Терри Пратчетт, Йен Стюарт, Джек Коэн

Наука Плоского мира. Книга 2. Глобус

Глава 1

Послание в бутылке

В невесомой и всепоглощающей тишине леса магия бесшумной поступью охотилась на магию.

Волшебники, если выразиться лаконично, это как огромные эго, взбирающиеся на вершину горы. Именно поэтому они не умеют маскироваться. Иначе напоминали бы других людей, а этого они совсем не желают. Волшебники — это не другие люди.

Вот почему в густом лесу, где было полно рассеянных теней, молодых деревьев и пения птиц, волшебники, которые, по идее, должны были сливаться с местностью, на самом деле ярко выделялись. Они могли понять принципы маскировки — по крайней мере, стали бы кивать головами, если бы им об этом рассказали, — но все равно бы все делали по-своему.

Если бы мы для примера взяли вот это дерево, то сказали бы, что оно было невысоким, с большими искривленными корнями, лабиринтом любопытных червоточин и блестящими зелеными листьями. С его веток свисал мох, и один ворсистый серо-зеленый виток был очень похож на бороду. Но что казалось еще страннее, выступ, находившийся над ним, здорово напоминал нос. А два пятнышка на коре вполне могли бы оказаться глазами…

Но тем не менее оно определенно было деревом. Более того, оно походило на дерево сильнее многих других деревьев. И вообще, оно было самым деревоподобным деревом в этом лесу. Оно прямо-таки вселяло ощущение користости и излучало лиственность. Голуби и белки выстраивались в очередь, чтобы обжить его ветви. На нем даже сидела сова. Остальные казались просто палками, обросшими листьями, на фоне неоспоримой зеленистости этого дерева…

…которое вдруг подняло ветки и выстрелило в другое дерево. Вращающийся оранжевый шар рассек воздух и — шлёп! — попал прямо в небольшой дубок.
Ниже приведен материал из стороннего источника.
Path2Models BMID000000142287: Limonene and pinene degradation
Organism: Xanthomonas citri subsp. citri Aw12879
3 reactions and 4 genes.
The model assigns no subsystems; reactions are grouped by the KEGG pathway of their KEGG reaction. Arrows are two-way because the pipeline did not curate directions.

- H2O + perillyl aldehyde + NAD(+) <=> 2 H(+) + NADH(2-) + perillate in the intracellular. Aldehyde:NAD+ oxidoreductase (EC 1.2.1.3), encoded by XCAW_00057 or XCAW_00518 or XCAW_02596. KEGG R06366.
- 3-Hydroxy-2,6-dimethyl-5-methylene-heptanoyl-CoA <=> trans-2-Methyl-5-isopropylhexa-2,5-dienoyl-CoA + H2O in the intracellular. trans-2-Methyl-5-isopropylhexa-2,5-dienoyl-CoA hydro-lyase (EC 4.2.1.17), encoded by XCAW_03030. KEGG R06412.
- 3-Hydroxy-2,6-dimethyl-5-methylene-heptanoyl-CoA <=> cis-2-Methyl-5-isopropylhexa-2,5-dienoyl-CoA + H2O in the intracellular. cis-2-Methyl-5-isopropylhexa-2,5-dienoyl-CoA hydro-lyase (EC 4.2.1.17), encoded by XCAW_03030. KEGG R06411.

После этого нечто странное произошло и с дубком. Обрывки веток, теней и коры, которые до этого натурально складывались в образ скрюченного старого дерева, теперь столь же натурально превратились в истекающее оранжевой краской лицо аркканцлера Наверна Чудакулли, магистра Незримого Университета (благодаря его чрезвычайной волшебности).
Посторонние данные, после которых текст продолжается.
Cardiolipin Biosynthesis CL(10:0/i-17:0/i-21:0/23:0) (SMP0256443)

Organism: Mus musculus
Category: Metabolite Pathway / Metabolic

Description:
Cardiolipin (CL) is an important component of the inner mitochondrial membrane where it constitutes about 20% of the total lipid composition. It is essential for the optimal function of numerous enzymes that are involved in mitochondrial energy metabolism (Wikipedia). Cardiolipin biosynthesis occurs mainly in the mitochondria, but there also exists an alternative synthesis route for CDP-diacylglycerol that takes place in the endoplasmic reticulum. This second route may supplement this pathway. All membrane-localized enzymes are coloured dark green in the image. First, dihydroxyacetone phosphate (or glycerone phosphate) from glycolysis is used by the cytosolic enzyme glycerol-3-phosphate dehydrogenase [NAD(+)] to synthesize sn-glycerol 3-phosphate. Second, the mitochondrial outer membrane enzyme glycerol-3-phosphate acyltransferase esterifies an acyl-group to the sn-1 position of sn-glycerol 3-phosphate to form 1-acyl-sn-glycerol 3-phosphate (lysophosphatidic acid or LPA). Third, the enzyme 1-acyl-sn-glycerol-3-phosphate acyltransferase converts LPA into phosphatidic acid (PA or 1,2-diacyl-sn-glycerol 3-phosphate) by esterifying an acyl-group to the sn-2 position of the glycerol backbone. PA is then transferred to the inner mitochondrial membrane to continue cardiolipin synthesis. Fourth, magnesium-dependent phosphatidate cytidylyltransferase catalyzes the conversion of PA into CDP-diacylglycerol. Fifth, CDP-diacylglycerol--glycerol-3-phosphate 3-phosphatidyltransferase synthesizes phosphatidylglycerophosphate (PGP). Sixth, phosphatidylglycerophosphatase and protein-tyrosine phosphatase dephosphorylates PGP to form phosphatidylglycerol (PG). Last, cardiolipin synthase catalyzes the synthesis of cardiolipin by transferring a phosphatidyl group from a second CDP-diacylglycerol to PG. It requires a divalent metal cation cofactor.

References:
PMID 3027100, PMID 3755721, PMID 3015943, PMID 1721057, PMID 16682971, PMID 16141072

— Попал! — выкрикнул декан, спугнув сову со своей шляпы. Ей на редкость повезло: мгновением спустя шляпа была сбита шариком с голубой краской.

— Ага! Получайте, декан! — завопило древнее буковое дерево из-за его спины и, не проделав особо заметных изменений, превратилось в фигуру профессора современного руносложения.
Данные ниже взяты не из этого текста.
Methionine and cysteine metabolism in Salmonella enterica subsp enterica serovar Typhimurium str STm9
Subsystem of AGORA2 Salmonella enterica subsp enterica serovar Typhimurium str STm9, a genome-scale metabolic model of Salmonella enterica subsp enterica serovar Typhimurium str STm9, version 2.01. It holds 29 reactions and 38 genes.

- 5 Methyltetrahydropteroyltri L glutamate + S-Adenosyl-L-homocysteine + H+ <-> S-Adenosyl-L-methionine + Tetrahydropteroyltri L glutamate in the cytosol. Methyltransferase (EC 2.1.1.-), encoded by B577_RS42840 or WP_000154192.1.
- 3 S-Adenosyl-L-methionine <-> 3 5-Methylthioadenosine + 4 H+ + Nicotianamine in the cytosol. S-adenosyl-L-methionine:S-adenosyl-L-methionine 3-amino-3-carboxypropyltransferase, encoded by B577_RS37675 or WP_001682220.1.
- S-Adenosyl-L-homocysteine + H2O <-> Adenosine + L-homocysteine in the cytosol. Adenosylhomocysteinase (EC 3.3.1.1), encoded by WP_001007166.1.
- L-homocysteine + L-serine -> L-cystathionine + H2O in the cytosol. Cystathionine Beta-Synthase (EC 4.2.1.22), encoded by 1218149.3.2458_5.peg or 1218149.3.2469_7.peg.
- L-cystathionine + H2O -> L-homocysteine + Ammonium + Pyruvate in the cytosol. cystathionine b-lyase (EC 4.4.1.8), encoded by 1218149.3.3116_18.peg.
- 5-Methyltetrahydrofolate + L-homocysteine -> H+ + L-methionine + 5,6,7,8-Tetrahydrofolate in the cytosol. Methionine Synthase (EC 2.1.1.13), encoded by 1218149.3.4062.peg.
- ATP + H2O + L-methionine -> S-Adenosyl-L-methionine + phosphate + Diphosphate in the cytosol. Methionine Adenosyltransferase (EC 2.5.1.6), encoded by B577_RS40250.
- H2O + L-methionine -> 2-Oxobutanoate + Methanethiol + Ammonium in the cytosol. methionine g lyase (EC 4.4.1.11), encoded by B577_RS38980.
- H2O + O-Succinyl-L-homoserine <-> 2-Oxobutanoate + H+ + Ammonium + Succinate in the cytosol. O-succinylhomoserine lyase (elimination), reversible (EC 4.2.99.9), encoded by B577_RS0227355 or WP_000197217.1 or B577_RS34375.
- L-cysteine + O-Succinyl-L-homoserine <-> L-cystathionine + H+ + Succinate in the cytosol. O-succinylhomoserine lyase reversible (EC 4.2.99.9), encoded by B577_RS0227355 or B577_RS34375 or WP_000197217.1.
- L-methionine <-> 2-Aminobut-2-enoate + Methanethiol in the cytosol. L-methionine methanethiol-lyase, encoded by B577_RS38980.
- L-Methionine Sulfoxide + Reduced thioredoxin <-> H2O + L-methionine + Oxidized thioredoxin in the cytosol. L-methionine-S-oxide reductase, reversible (EC 1.8.4.13, 1.8.4.14), encoded by B577_RS32810.
- O-Acetyl-L-serine + Reduced thioredoxin + thiosulfate(2-) <-> Acetate + L-cysteine + H+ + Sulfite + Oxidized thioredoxin in the cytosol. cysteine synthase (Thiosulfate) (EC 2.5.1.47), encoded by B577_RS37675 or WP_001682220.1.
- L-cysteine + H2O -> Hydrogen sulfide + Ammonium + Pyruvate in the cytosol. Cysteine Desulfhydrase (EC 4.4.1.1), encoded by WP_001738522.1 or B577_RS40605.
- O-Acetyl-L-serine + Hydrogen sulfide -> Acetate + L-cysteine + H+ in the cytosol. cysteine synthase (EC 2.5.1.47), encoded by 1218149.3.2458_5.peg or 1218149.3.2469_7.peg.
- 2-Oxoglutarate + L-cysteine <-> L-glutamate + 3-mercaptopyruvate in the cytosol. Cysteine Transaminase (EC 2.6.1.1, 2.6.1.3), encoded by WP_000612078.1.
- 2-keto-4-methylthiobutyrate + L-glutamate -> 2-Oxoglutarate + L-methionine in the cytosol. 2-keto-4-methylthiobutyrate transamination (EC 2.6.1.5, 2.6.1.57), encoded by B577_RS35660.
- 3-mercaptopyruvate + Sulfite -> Pyruvate + thiosulfate(2-) in the cytosol. 3-Mercaptopyruvate:Cyanide Sulfurtransferase (EC 2.8.1.2), encoded by WP_000090729.1 or B577_RS29490.
- 3-Sulfolactate <-> H+ + Pyruvate + Sulfite in the cytosol. 3-sulfolactate bisulfite-lyase, encoded by WP_001237787.1 or B577_RS30585.
- 3-Mercaptolactate + NAD+ <-> H+ + 3-mercaptopyruvate + NADH in the cytosol. 3-Mercaptolactate:NAD+ Oxidoreductase (EC 1.1.1.27), encoded by B577_RS47035.
- hydrogen cyanide + 3-mercaptopyruvate -> H+ + Pyruvate + thiocyanate in the cytosol. 3-Mercaptopyruvate Sulfurtransferase (EC 2.8.1.2), encoded by WP_000090729.1 or B577_RS29490.
- O-Acetyl-L-homoserine + L-cysteine -> Acetate + L-cystathionine + H+ in the cytosol. O-Acetyl-L-homoserine succinate-lyase (adding cysteine) (EC 2.5.1.48), encoded by 1218149.3.3984.peg.
- 5 Methyltetrahydropteroyltri L glutamate + L-homocysteine -> L-methionine + Tetrahydropteroyltri L glutamate in the cytosol. 5 methyltetrahydropteroyltriglutamate homocysteine S methyltransferase (EC 2.1.1.14), encoded by 1218149.3.3842_18.peg.
- S-Adenosyl-L-homocysteine + H2O <-> Adenine + S-Ribosyl-L-homocysteine in the cytosol. S-adenosylhomocysteine nucleosidase reversible (EC 3.2.2.9), encoded by B577_RS43995 and B577_RS43995.
- S-Ribosyl-L-homocysteine -> 4,5-dihydroxy-2,3-pentanedione + L-homocysteine in the cytosol. S-ribosylhomocysteine cleavage enzyme (EC 4.4.1.21), encoded by B577_RS42265 or WP_001130194.1.
- L-homoserine + Succinyl-CoA -> CoA + O-Succinyl-L-homoserine in the cytosol. homoserine O-succinyltransferase (EC 2.3.1.46), encoded by 1218149.3.4054.peg.
- Phosphoadenosine phosphosulfate + Reduced thioredoxin -> 2 H+ + adenosine 3,5-bismonophosphate(4-) + Sulfite + Oxidized thioredoxin in the cytosol. RE3009C, encoded by (B577_RS41620 and unknown gene) or WP_000534681.1.
- Acetyl-CoA + L-serine -> O-Acetyl-L-serine + CoA in the cytosol. Serine acetyltransferase (EC 2.3.1.30), encoded by 1218149.3.3577_1.peg.
- L-serine -> Ammonium + Pyruvate in the cytosol. L-Serine Ammonia-Lyase Ec:4.3.1.17, encoded by WP_000622080.1 or ((B577_RS39700 or B577_RS49125 or B577_RS41490 or B577_RS41000) and (B577_RS39700 or B577_RS49125 or B577_RS41490 or B577_RS41000)).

Декан развернулся, и шар оранжевой краски ударил профессора прямо в грудь.

— Отведай правильных цветов! — прокричал возбужденный волшебник.

Декан бросил взгляд через поляну, где стояла дикая яблоня, оказавшаяся теперь заведующим кафедрой беспредметных изысканий.

— Ты чего? Я на твоей стороне, дурак ты этакий! — сказал тот.

— Быть этого не может! В тебя же так удобно целиться! [В этом коротком утверждении отражена вся сущность волшебства.]

Декан поднял свой посох. В тот же миг полдюжины оранжевых и голубых шаров взорвались прямо над ним, когда остальные волшебники, скрывавшиеся до этого, дали себе волю.

Аркканцлер Чудакулли вытер краску с лица.

— Ладно, друзья, — вздохнул он. — На сегодня достаточно. Не пора ли нам выпить чайку, как думаете?

Он уже смирился с тем, что донести до волшебников смысл понятия «командный дух» неимоверно трудно. Они могли понять, скажем, если бы волшебники сражались против какой-нибудь другой команды, но не улавливали сути, когда волшебники сталкивались с волшебниками. Хотя если один волшебник противостоял другим волшебникам, то да, с этим у них тоже проблем не возникало.

Они начали двумя командами, но вскоре настолько увлеклись и вошли во вкус, что принялись стрелять во всех без разбора. Каждый волшебник глубоко в душе понимал, что всякий другой волшебник — его противник. Если бы в их палочках не были установлены ограничения на наложение любых заклинаний, кроме шариков с красками, — а Чудакулли был крайне щепетилен на этот счет, — весь лес к этому времени, несомненно, уже пылал бы в огне.

Зато они хотя бы дышали свежим воздухом, что было для них весьма полезно. Чудакулли всегда считал, что в Университете чересчур душно. А здесь светило солнце, пели птички и дул приятный теплый ветерок…

…и холодный ветерок. Температура заметно опустилась.

Чудакулли взглянул на свой посох: на нем уже застыли ледяные кристаллики.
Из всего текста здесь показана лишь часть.